Other countries have had lawsuits against midwives. In recent years Agnes Gereb left her position as an obstetrician and trained as a home birth midwife in Hungary. After delivering many babies in the home setting, she was arrested because one baby died. She was placed in house arrest and the case has been moving through the courts. You can read about her case here.

Today my husband handed me the Wall Street Journal pointing out this article, Sweden Blacklists an Antiabortion Midwife. Ellinor Grimmark trained as a midwife in Sweden in response to the current shortage of midwives.

In spring 2013, with one term left in her studies, she asked supervisors at the hospital where she planned to work to accommodate her conscience rights. [She did not want to participate in abortion.]

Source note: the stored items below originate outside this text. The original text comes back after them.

One subsystem of sboModelWorkspacePreProteins (franciscozorrilla/Chalmers-iGEM2018), a genome-scale metabolic model of an organism or community that the file does not name: 15 reactions and 16 genes.

reaction | equation | compartment | EC | gene rule | PMID
acetyl-CoA C-acetyltransferase | 2 acetyl-CoA → acetoacetyl-CoA + coenzyme A | cytoplasm | 2.3.1.9 | KQC40596.1 | -
acetyl-CoA C-acetyltransferase | 2 acetyl-CoA → acetoacetyl-CoA + coenzyme A | mitochondrion | 2.3.1.9 | KQC40596.1 | -
aldehyde dehydrogenase (acetylaldehyde, NAD) | acetaldehyde + H2O + NAD → acetate + 2 H+ + NADH | mitochondrion | 1.2.1.5 | KQC40567.1 or KQC40810.1 or KQC41919.1 or KQC41920.1 or KQC44387.1 | -
aldehyde dehydrogenase (acetylaldehyde, NADP) | acetaldehyde + H2O + NADP(+) → acetate + 2 H+ + NADPH | mitochondrion | 1.2.1.5 | KQC40567.1 or KQC40810.1 or KQC41919.1 or KQC41920.1 or KQC44387.1 | -
aldehyde dehydrogenase (indole-3-acetaldehyde, NAD) | H2O + indol-3-ylacetaldehyde + NAD → 2 H+ + indole-3-acetate + NADH | mitochondrion | 1.2.1.5 | KQC40567.1 or KQC40810.1 or KQC41919.1 or KQC41920.1 or KQC44387.1 | -
aldehyde dehydrogenase (indole-3-acetaldehyde, NADP) | H2O + indol-3-ylacetaldehyde + NADP(+) → 2 H+ + indole-3-acetate + NADPH | mitochondrion | 1.2.1.5 | KQC40567.1 or KQC40810.1 or KQC41919.1 or KQC41920.1 or KQC44387.1 | -
Aminobutyraldehyde dehydrogenase | 4-aminobutanal + H2O + NAD → gamma-aminobutyrate + 2 H+ + NADH | mitochondrion | 1.2.1.5 | KQC40567.1 or KQC40810.1 or KQC41919.1 or KQC41920.1 or KQC44387.1 | -
saccharopine dehydrogenase (NADP, L-glutamate forming) | H+ + L-allysine + L-glutamate + NADPH → H2O + L-saccharopine + NADP(+) | cytoplasm | 1.5.1.10 | KQC41304.1 | -
saccharopine dehydrogenase (NAD, L-lysine forming) | H2O + L-saccharopine + NAD → 2-oxoglutarate + H+ + L-lysine + NADH | cytoplasm | 1.5.1.7 | KQC43177.1 | -
aldehyde dehydrogenase (acetaldehyde, NADP) | acetaldehyde + H2O + NADP(+) → acetate + 2 H+ + NADPH | cytoplasm | 1.2.1.4 | KQC40567.1 or KQC40810.1 or KQC41919.1 or KQC41920.1 or KQC44387.1 | -
aldehyde dehydrogenase (indole-3-acetaldehyde, NADP) | H2O + indol-3-ylacetaldehyde + NADP(+) → 2 H+ + indole-3-acetate + NADPH | cytoplasm | 1.2.1.4 | KQC40567.1 or KQC40810.1 or KQC41919.1 or KQC41920.1 or KQC44387.1 | -
succinate-semialdehyde dehydrogenase (NADP) | H2O + NADP(+) + succinic semialdehyde → 2 H+ + NADPH + succinate | cytoplasm | 1.2.1.16 | KQC45425.1 | -
glycine-cleavage complex (lipoamide) | dihydrolipoamide + NAD → H+ + lipoamide + NADH | mitochondrion | 1.2.4.2, 1.4.4.2, 1.8.1.4, 2.1.2.10, 2.3.1.61 | (KQC44174.1 and KQC41939.1) or (KQC44174.1 and KQC43321.1) or (KQC44827.1 and KQC40606.1) or (KQC45714.1 and KQC44949.1 and KQC40606.1) | -
oxoglutarate dehydrogenase (lipoamide) | 2-oxoglutarate + H+ + lipoamide → carbon dioxide + S(8)-succinyldihydrolipoamide | mitochondrion | 1.2.4.2, 1.8.1.4, 2.3.1.61 | (KQC44827.1 and KQC40606.1) or (KQC44174.1 and KQC43321.1) | -
oxoglutarate dehydrogenase (dihydrolipoamide S-succinyltransferase) | coenzyme A + S(8)-succinyldihydrolipoamide → dihydrolipoamide + succinyl-CoA | mitochondrion | 1.2.4.2, 1.8.1.4, 2.3.1.61 | (KQC44827.1 and KQC40606.1) or (KQC44174.1 and KQC43321.1) | -

Subsystem: Lysine degradation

She received a furious call from one manager. “How could you even think of becoming a midwife with these opinions?” *

It is a strange world if, in order to attend the birth of babies, you must be willing to kill babies. This brings to mind the Biblical account of two midwives.

The king of Egypt said to the Hebrew midwives, whose names were Shiprah and Puah, “ when you help the Hebrew women in childbirth and observe them on the delivery stool, if it is a boy, kill him; but if it is a girl let her live.” The midwives however feared God and did not do what the king of Egypt told them to do; they let the boys live. Exodus 1: 15-17

Ellinor Grimmark was unable to secure a position in Sweden and is now living and working in Norway. Swedish mothers are coming to Norway to give birth.

Many women are seeking a kinder, gentler way of birth.   Birth  has    physical, emotional and spiritual aspects. Midwives understand this.

So  much  emphasis  is  placed  on  the   physical aspect of birth alone—treating pregnancy like an illness. Frequently, aggressive management of labor takes place in the hospital—and there are consequences. We need to swing the pendulum back. Let labor and birth take place at a natural pace. Midwives have an important role in providing healthy birth care.

In Illinois the Home Birth Safety Act is up for debate in the senate.      Thirty-two states allow midwives to provide home birth care. Illinois should join these states and pass SB 1754. If you live in Illinois, call your state senator and ask him to support SB 1754.

*Sweden Blacklists an Antiabortion Midwife, The Wall Street Journal, April 10, 2017, A17.